- [Activity]
Each line below from the one containing "1. Pantothenate =>" through the one containing "2. D-4'-Phosphopantothenate =>" should be output exactly as it stands, and no other line should appear.

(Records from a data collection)
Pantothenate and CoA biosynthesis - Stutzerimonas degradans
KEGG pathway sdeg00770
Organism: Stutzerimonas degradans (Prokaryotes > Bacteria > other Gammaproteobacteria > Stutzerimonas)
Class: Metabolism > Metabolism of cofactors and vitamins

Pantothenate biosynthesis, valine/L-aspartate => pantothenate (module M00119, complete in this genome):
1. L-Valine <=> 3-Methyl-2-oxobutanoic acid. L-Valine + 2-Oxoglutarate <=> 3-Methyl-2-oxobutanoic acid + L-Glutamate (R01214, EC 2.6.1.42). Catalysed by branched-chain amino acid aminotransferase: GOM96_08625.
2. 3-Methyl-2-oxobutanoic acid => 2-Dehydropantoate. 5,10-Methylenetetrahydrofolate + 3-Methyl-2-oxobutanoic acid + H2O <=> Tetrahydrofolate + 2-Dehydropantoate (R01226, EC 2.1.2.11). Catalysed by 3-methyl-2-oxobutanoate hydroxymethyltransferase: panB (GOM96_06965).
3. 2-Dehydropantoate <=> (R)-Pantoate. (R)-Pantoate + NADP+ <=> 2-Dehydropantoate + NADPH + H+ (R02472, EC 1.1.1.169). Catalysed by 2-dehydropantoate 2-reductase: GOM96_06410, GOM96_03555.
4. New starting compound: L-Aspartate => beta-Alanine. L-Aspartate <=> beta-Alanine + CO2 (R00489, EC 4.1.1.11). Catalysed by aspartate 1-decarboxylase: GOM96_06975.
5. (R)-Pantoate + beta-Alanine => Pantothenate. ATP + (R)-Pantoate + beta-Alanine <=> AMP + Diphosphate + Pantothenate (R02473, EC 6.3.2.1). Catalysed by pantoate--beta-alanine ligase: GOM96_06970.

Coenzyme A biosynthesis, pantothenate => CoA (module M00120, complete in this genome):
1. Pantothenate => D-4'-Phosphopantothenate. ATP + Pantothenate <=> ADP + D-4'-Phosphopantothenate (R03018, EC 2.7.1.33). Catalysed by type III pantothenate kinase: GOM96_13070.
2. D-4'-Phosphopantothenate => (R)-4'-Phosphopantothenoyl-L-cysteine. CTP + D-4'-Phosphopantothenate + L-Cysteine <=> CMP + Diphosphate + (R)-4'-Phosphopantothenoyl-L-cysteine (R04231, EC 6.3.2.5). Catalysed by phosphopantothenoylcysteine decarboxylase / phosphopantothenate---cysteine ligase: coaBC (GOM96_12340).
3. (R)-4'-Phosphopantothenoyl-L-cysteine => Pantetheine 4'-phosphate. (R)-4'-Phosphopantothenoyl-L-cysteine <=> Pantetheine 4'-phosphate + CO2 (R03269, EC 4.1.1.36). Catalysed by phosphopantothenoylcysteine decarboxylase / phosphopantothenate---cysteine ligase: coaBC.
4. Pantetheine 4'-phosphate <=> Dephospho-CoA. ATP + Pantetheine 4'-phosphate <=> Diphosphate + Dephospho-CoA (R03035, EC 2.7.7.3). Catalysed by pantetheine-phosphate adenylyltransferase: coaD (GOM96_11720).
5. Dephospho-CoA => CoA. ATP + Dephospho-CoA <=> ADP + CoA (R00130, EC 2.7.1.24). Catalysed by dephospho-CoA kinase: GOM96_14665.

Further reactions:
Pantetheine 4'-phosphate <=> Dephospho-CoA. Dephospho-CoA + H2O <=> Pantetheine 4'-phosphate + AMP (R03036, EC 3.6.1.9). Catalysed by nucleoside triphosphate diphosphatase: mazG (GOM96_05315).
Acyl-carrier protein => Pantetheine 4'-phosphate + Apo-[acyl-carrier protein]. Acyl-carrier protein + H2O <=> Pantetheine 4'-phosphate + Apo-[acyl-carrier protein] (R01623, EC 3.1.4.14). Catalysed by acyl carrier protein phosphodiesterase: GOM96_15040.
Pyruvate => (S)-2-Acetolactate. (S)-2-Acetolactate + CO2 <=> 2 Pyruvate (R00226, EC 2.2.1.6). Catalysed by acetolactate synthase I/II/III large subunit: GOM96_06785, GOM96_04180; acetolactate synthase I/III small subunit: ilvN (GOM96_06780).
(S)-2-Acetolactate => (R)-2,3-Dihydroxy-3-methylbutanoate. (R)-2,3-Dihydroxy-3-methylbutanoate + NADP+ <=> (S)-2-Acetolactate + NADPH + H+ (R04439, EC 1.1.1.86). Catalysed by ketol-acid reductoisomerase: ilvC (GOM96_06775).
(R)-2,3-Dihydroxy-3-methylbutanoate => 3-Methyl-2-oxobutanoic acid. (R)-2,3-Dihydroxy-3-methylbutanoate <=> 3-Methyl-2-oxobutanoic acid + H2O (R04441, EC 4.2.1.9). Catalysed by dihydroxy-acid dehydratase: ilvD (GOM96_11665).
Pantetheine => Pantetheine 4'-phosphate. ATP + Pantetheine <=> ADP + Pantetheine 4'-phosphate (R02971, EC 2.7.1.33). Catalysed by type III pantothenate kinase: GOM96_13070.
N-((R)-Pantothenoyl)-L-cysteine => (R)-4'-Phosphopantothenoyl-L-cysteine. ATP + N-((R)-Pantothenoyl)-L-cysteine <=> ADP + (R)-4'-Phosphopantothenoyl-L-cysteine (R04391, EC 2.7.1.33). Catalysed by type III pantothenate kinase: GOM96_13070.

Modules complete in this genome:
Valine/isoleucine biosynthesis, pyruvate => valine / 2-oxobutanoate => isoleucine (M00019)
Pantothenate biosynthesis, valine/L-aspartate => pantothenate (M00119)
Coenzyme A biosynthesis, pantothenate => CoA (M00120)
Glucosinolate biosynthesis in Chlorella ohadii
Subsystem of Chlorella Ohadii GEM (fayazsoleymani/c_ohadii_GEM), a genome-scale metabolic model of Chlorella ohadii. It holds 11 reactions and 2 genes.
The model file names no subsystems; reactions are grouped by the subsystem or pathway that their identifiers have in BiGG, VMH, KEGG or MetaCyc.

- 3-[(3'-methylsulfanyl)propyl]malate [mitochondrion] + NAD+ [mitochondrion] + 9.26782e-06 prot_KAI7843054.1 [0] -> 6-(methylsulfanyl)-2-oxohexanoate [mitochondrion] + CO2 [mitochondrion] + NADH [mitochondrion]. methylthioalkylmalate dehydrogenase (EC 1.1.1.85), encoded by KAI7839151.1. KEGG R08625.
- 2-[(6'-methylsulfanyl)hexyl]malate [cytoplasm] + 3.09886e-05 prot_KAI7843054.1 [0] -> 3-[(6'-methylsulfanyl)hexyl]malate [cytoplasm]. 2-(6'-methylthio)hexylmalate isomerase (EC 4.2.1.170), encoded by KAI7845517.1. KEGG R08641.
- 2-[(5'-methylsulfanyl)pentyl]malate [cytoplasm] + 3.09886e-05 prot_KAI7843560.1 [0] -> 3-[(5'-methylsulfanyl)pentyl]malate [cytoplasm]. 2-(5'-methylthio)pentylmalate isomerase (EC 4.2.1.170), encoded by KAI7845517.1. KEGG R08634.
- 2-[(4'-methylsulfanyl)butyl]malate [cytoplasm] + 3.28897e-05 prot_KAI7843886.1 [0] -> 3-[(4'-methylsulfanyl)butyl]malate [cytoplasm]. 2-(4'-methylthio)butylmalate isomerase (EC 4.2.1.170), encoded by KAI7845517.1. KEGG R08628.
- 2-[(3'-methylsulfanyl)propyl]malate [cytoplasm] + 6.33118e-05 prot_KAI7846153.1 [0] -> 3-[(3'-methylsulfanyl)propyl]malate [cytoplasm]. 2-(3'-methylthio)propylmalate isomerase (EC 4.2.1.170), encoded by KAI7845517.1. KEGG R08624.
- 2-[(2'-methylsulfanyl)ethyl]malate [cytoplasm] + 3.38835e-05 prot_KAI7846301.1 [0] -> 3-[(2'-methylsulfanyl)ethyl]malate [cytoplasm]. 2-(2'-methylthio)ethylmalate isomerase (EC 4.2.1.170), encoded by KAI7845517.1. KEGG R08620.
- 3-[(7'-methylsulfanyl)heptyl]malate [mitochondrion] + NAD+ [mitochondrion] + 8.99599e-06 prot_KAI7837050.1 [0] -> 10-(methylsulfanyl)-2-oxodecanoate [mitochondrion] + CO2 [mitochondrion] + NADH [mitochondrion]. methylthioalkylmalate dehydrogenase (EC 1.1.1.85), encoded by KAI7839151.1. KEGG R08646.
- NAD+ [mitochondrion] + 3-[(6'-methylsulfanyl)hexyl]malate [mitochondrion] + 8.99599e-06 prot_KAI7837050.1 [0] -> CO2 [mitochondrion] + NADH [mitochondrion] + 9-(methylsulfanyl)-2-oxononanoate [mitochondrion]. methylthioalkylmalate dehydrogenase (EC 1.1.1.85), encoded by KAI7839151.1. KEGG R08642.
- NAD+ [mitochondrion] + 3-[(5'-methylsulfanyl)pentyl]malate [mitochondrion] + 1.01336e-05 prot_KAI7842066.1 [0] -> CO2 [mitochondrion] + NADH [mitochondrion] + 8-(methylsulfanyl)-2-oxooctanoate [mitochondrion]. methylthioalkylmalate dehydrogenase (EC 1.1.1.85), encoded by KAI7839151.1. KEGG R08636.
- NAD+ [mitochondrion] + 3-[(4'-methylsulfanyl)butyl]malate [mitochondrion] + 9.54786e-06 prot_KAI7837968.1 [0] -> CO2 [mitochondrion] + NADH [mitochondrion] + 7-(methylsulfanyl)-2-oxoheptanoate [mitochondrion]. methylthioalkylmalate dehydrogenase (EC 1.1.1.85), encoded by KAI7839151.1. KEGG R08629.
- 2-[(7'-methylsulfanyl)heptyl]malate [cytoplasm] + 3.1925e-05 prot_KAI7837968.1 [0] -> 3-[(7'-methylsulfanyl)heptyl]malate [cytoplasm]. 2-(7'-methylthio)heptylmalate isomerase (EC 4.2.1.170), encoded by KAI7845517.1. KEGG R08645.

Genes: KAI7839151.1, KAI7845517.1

- [The completed task]
1. Pantothenate => D-4'-Phosphopantothenate. ATP + Pantothenate <=> ADP + D-4'-Phosphopantothenate (R03018, EC 2.7.1.33). Catalysed by type III pantothenate kinase: GOM96_13070.
2. D-4'-Phosphopantothenate => (R)-4'-Phosphopantothenoyl-L-cysteine. CTP + D-4'-Phosphopantothenate + L-Cysteine <=> CMP + Diphosphate + (R)-4'-Phosphopantothenoyl-L-cysteine (R04231, EC 6.3.2.5). Catalysed by phosphopantothenoylcysteine decarboxylase / phosphopantothenate---cysteine ligase: coaBC (GOM96_12340).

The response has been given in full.